The extraordinary production Shared Landscapes, co-produced by Tangente St. Pölten, the Berliner Festspiele and the Festival d'Avignon, among others, and realized by the Théâtre Vidy-Lausanne and Rimini Apparat, in turn takes seven contemporary pieces to the outskirts of Sankt Pölten, where, according to the announcement, "an entire day is spent among trees, meadows, human and non-human inhabitants. In the open air, a new kind of community is created at the transition between city and countryside." The intensive, highly recommended performance, conceived and curated by Caroline Barneaud and Stefan Kaegi (Rimini Protokoll), includes a walk lasting several hours with artistic interventions, performances, audio tours, music scores, choreographies and media art.

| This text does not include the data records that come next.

Reaction sequence 97
(1) Cholesterol <=> 7alpha-Hydroxycholesterol. Cholesterol + Oxygen + [Reduced NADPH---hemoprotein reductase] <=> 7alpha-Hydroxycholesterol + [Oxidized NADPH---hemoprotein reductase] + H2O (R01463, EC 1.14.14.23). Catalysed by cholesterol 7alpha-monooxygenase: CYP7A1 (103077935).
(2) 7alpha-Hydroxycholesterol <=> 7alpha-Hydroxycholest-4-en-3-one. 7alpha-Hydroxycholesterol + NAD+ <=> 7alpha-Hydroxycholest-4-en-3-one + NADH + H+ (R04263, EC 1.1.1.181). Catalysed by cholest-5-ene-3beta,7alpha-diol 3beta-dehydrogenase: HSD3B7 (103079291).
(3) 7alpha-Hydroxycholest-4-en-3-one <=> 4-Cholesten-7alpha,12alpha-diol-3-one. 7alpha-Hydroxycholest-4-en-3-one + [Reduced NADPH---hemoprotein reductase] + Oxygen <=> 4-Cholesten-7alpha,12alpha-diol-3-one + [Oxidized NADPH---hemoprotein reductase] + H2O (R04826, EC 1.14.14.139). Catalysed by sterol 12-alpha-hydroxylase: CYP8B1 (103085360).
(4) 4-Cholesten-7alpha,12alpha-diol-3-one <=> 7alpha,12alpha-Dihydroxy-5beta-cholestan-3-one. 7alpha,12alpha-Dihydroxy-5beta-cholestan-3-one + NADP+ <=> 4-Cholesten-7alpha,12alpha-diol-3-one + NADPH + H+ (R04823, EC 1.3.1.3). Catalysed by 3-oxo-5-beta-steroid 4-dehydrogenase: AKR1D1 (103071980).
(5) 7alpha,12alpha-Dihydroxy-5beta-cholestan-3-one <=> 3alpha,7alpha,12alpha-Trihydroxy-5beta-cholestane. Reaction R04824 or R04825. No gene of this genome is placed on this step.
(6) 3alpha,7alpha,12alpha-Trihydroxy-5beta-cholestane <=> 3alpha,7alpha,12alpha,26-Tetrahydroxy-5beta-cholestane. 3alpha,7alpha,12alpha-Trihydroxy-5beta-cholestane + Oxygen + 2 H+ + 2 Reduced adrenal ferredoxin <=> 3alpha,7alpha,12alpha,26-Tetrahydroxy-5beta-cholestane + H2O + 2 Oxidized adrenal ferredoxin (R04807, EC 1.14.15.15). Catalysed by cholestanetriol 26-monooxygenase: CYP27A1 (103080163).
(7) 3alpha,7alpha,12alpha,26-Tetrahydroxy-5beta-cholestane <=> 3alpha,7alpha,12alpha-Trihydroxy-5beta-cholestan-26-al (R08759, EC 1.14.15.15). Catalysed by cholestanetriol 26-monooxygenase: CYP27A1.
(8) 3alpha,7alpha,12alpha-Trihydroxy-5beta-cholestan-26-al <=> 3alpha,7alpha,12alpha-Trihydroxy-5beta-cholestanoate. 3alpha,7alpha,12alpha-Trihydroxy-5beta-cholestan-26-al + Oxygen + 2 H+ + 2 Reduced adrenal ferredoxin <=> 3alpha,7alpha,12alpha-Trihydroxy-5beta-cholestanoate + H2O + 2 Oxidized adrenal ferredoxin (R08761, EC 1.14.15.15). Catalysed by cholestanetriol 26-monooxygenase: CYP27A1.
(9) 3alpha,7alpha,12alpha-Trihydroxy-5beta-cholestanoate <=> (25R)-3alpha,7alpha,12alpha-Trihydroxy-5beta-cholestan-26-oyl-CoA. 3alpha,7alpha,12alpha-Trihydroxy-5beta-cholestanoate + ATP + CoA <=> (25R)-3alpha,7alpha,12alpha-Trihydroxy-5beta-cholestan-26-oyl-CoA + AMP + Diphosphate (R08733, EC 6.2.1.7). Catalysed by solute carrier family 27 (fatty acid transporter), member 5: SLC27A5.
(10) (25R)-3alpha,7alpha,12alpha-Trihydroxy-5beta-cholestan-26-oyl-CoA <=> (25S)-3alpha,7alpha,12alpha-Trihydroxy-5beta-cholestan-26-oyl-CoA (R08734, EC 5.1.99.4). Catalysed by alpha-methylacyl-CoA racemase: AMACR (103082993).
(11) (25S)-3alpha,7alpha,12alpha-Trihydroxy-5beta-cholestan-26-oyl-CoA <=> (24E)-3alpha,7alpha,12alpha-Trihydroxy-5beta-cholest-24-enoyl-CoA. Reaction R08735 (ACOX2), as in step 1 of reaction sequence 22.
(12) (24E)-3alpha,7alpha,12alpha-Trihydroxy-5beta-cholest-24-enoyl-CoA <=> (24R,25R)-3alpha,7alpha,12alpha,24-Tetrahydroxy-5beta-cholestanoyl-CoA. Reaction R04813 (HSD17B4), as in step 2 of reaction sequence 22.
(13) (24R,25R)-3alpha,7alpha,12alpha,24-Tetrahydroxy-5beta-cholestanoyl-CoA <=> 3alpha,7alpha,12alpha-Trihydroxy-5beta-24-oxocholestanoyl-CoA. Reaction R04812 (HSD17B4), as in step 3 of reaction sequence 22.
(14) 3alpha,7alpha,12alpha-Trihydroxy-5beta-24-oxocholestanoyl-CoA <=> Choloyl-CoA. Reaction R03719 (103081853), as in step 4 of reaction sequence 22.
(15) Choloyl-CoA <=> Cholic acid. Choloyl-CoA + H2O <=> Cholic acid + CoA (R07296, EC 3.1.2.27). Catalysed by bile acid-CoA:amino acid N-acyltransferase: 103081315, BAAT; acyl-CoA thioesterase 8: ACOT8 (103089157).
(16) From the product of step 2: 7alpha-Hydroxycholest-4-en-3-one <=> 7alpha-Hydroxy-5beta-cholestan-3-one. 7alpha-Hydroxy-5beta-cholestan-3-one + NADP+ <=> 7alpha-Hydroxycholest-4-en-3-one + NADPH + H+ (R04817, EC 1.3.1.3). Catalysed by 3-oxo-5-beta-steroid 4-dehydrogenase: AKR1D1.
(17) 7alpha-Hydroxy-5beta-cholestan-3-one <=> 3alpha,7alpha-Dihydroxy-5beta-cholestane. Reaction R04818 or R04819. No gene of this genome is placed on this step.
(18) 3alpha,7alpha-Dihydroxy-5beta-cholestane <=> 3alpha,7alpha,26-Trihydroxy-5beta-cholestane. 3alpha,7alpha-Dihydroxy-5beta-cholestane + Oxygen + 2 H+ + 2 Reduced adrenal ferredoxin <=> 3alpha,7alpha,26-Trihydroxy-5beta-cholestane + H2O + 2 Oxidized adrenal ferredoxin (R04806, EC 1.14.15.15). Catalysed by cholestanetriol 26-monooxygenase: CYP27A1.
(19) 3alpha,7alpha,26-Trihydroxy-5beta-cholestane <=> 3alpha,7alpha-Dihydroxy-5beta-cholestan-26-al (R08758, EC 1.14.15.15). Catalysed by cholestanetriol 26-monooxygenase: CYP27A1.
(20) 3alpha,7alpha-Dihydroxy-5beta-cholestan-26-al <=> 3alpha,7alpha-Dihydroxy-5beta-cholestanate. 3alpha,7alpha-Dihydroxy-5beta-cholestan-26-al + Oxygen + 2 H+ + 2 Reduced adrenal ferredoxin <=> 3alpha,7alpha-Dihydroxy-5beta-cholestanate + H2O + 2 Oxidized adrenal ferredoxin (R08760, EC 1.14.15.15). Catalysed by cholestanetriol 26-monooxygenase: CYP27A1.
(21) 3alpha,7alpha-Dihydroxy-5beta-cholestanate <=> (25R)-3alpha,7alpha-Dihydroxy-5beta-cholestanoyl-CoA. 3alpha,7alpha-Dihydroxy-5beta-cholestanate + ATP + CoA <=> (25R)-3alpha,7alpha-Dihydroxy-5beta-cholestanoyl-CoA + AMP + Diphosphate (R08738, EC 6.2.1.7). Catalysed by solute carrier family 27 (fatty acid transporter), member 5: SLC27A5.
(22) (25R)-3alpha,7alpha-Dihydroxy-5beta-cholestanoyl-CoA <=> (25S)-3alpha,7alpha-Dihydroxy-5beta-cholestanoyl-CoA (R08739, EC 5.1.99.4). Catalysed by alpha-methylacyl-CoA racemase: AMACR.
(23) (25S)-3alpha,7alpha-Dihydroxy-5beta-cholestanoyl-CoA <=> (24E)-3alpha,7alpha-Dihydroxy-5beta-cholest-24-enoyl-CoA. Reaction R08740 (ACOX2), as in step 5 of reaction sequence 22.
(24) (24E)-3alpha,7alpha-Dihydroxy-5beta-cholest-24-enoyl-CoA <=> (24R,25R)-3alpha,7alpha,24-Trihydroxy-5beta-cholestanoyl-CoA. Reaction R04809 (HSD17B4), as in step 6 of reaction sequence 22.
(25) (24R,25R)-3alpha,7alpha,24-Trihydroxy-5beta-cholestanoyl-CoA <=> 3alpha,7alpha-Dihydroxy-5beta-24-oxocholestanoyl-CoA. Reaction R04810 (HSD17B4), as in step 7 of reaction sequence 22.
(26) 3alpha,7alpha-Dihydroxy-5beta-24-oxocholestanoyl-CoA <=> Chenodeoxycholoyl-CoA. Reaction R04811 (103081853), as in step 8 of reaction sequence 22.
(27) Chenodeoxycholoyl-CoA <=> Chenodeoxycholate. Chenodeoxycholate + CoA <=> Chenodeoxycholoyl-CoA + H2O (R03974, EC 3.1.2.27). Catalysed by bile acid-CoA:amino acid N-acyltransferase: 103081315, BAAT; acyl-CoA thioesterase 8: ACOT8.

Other highlights of the Tangente St. Pölten 2024 are also Katalog der Vögel with the French star pianist Pierre-Laurent Aimard and the wonderful actress Birgit Minichmayr, who will be exploring Olivier Messiaen's 13-part cycle Catalogue d'oiseaux, which delves deep into the world of birdsong; the world premiere of the Austrian-Italian-Dutch music theater production Alfa Romeo and the electric Giulietta, in which the internationally renowned collective Wunderbaum creates a forward-looking narrative about the former vision of a beautiful, new (car) world that is increasingly losing its beauty and novelty today; the performance of Marta Górnicka's Mothers. A Song for Wartime, a gripping musical theater production at the Landestheater that revolves around violent war rituals and focuses on Ukrainian, Polish and Belarusian mothers and their children; Alien Disko with indie rock luminaries The Notwist and their program developed exclusively for the Tangente and the Festspielhaus; the brilliant dance theater piece New Work by Crystal Pite and Jonathon Young, in which the human need for belonging is explored in a captivatingly emotional way; and the far-sighted dance evening "blue nile to the galaxy around olodumare" by Jeremy Nedd and the group Impilo Mapantsula, who trace the intricate experiences of the African diaspora and know how to fuse spiritual, cosmic jazz and Afrofuturism as a gesture of liberation in an incomparable way.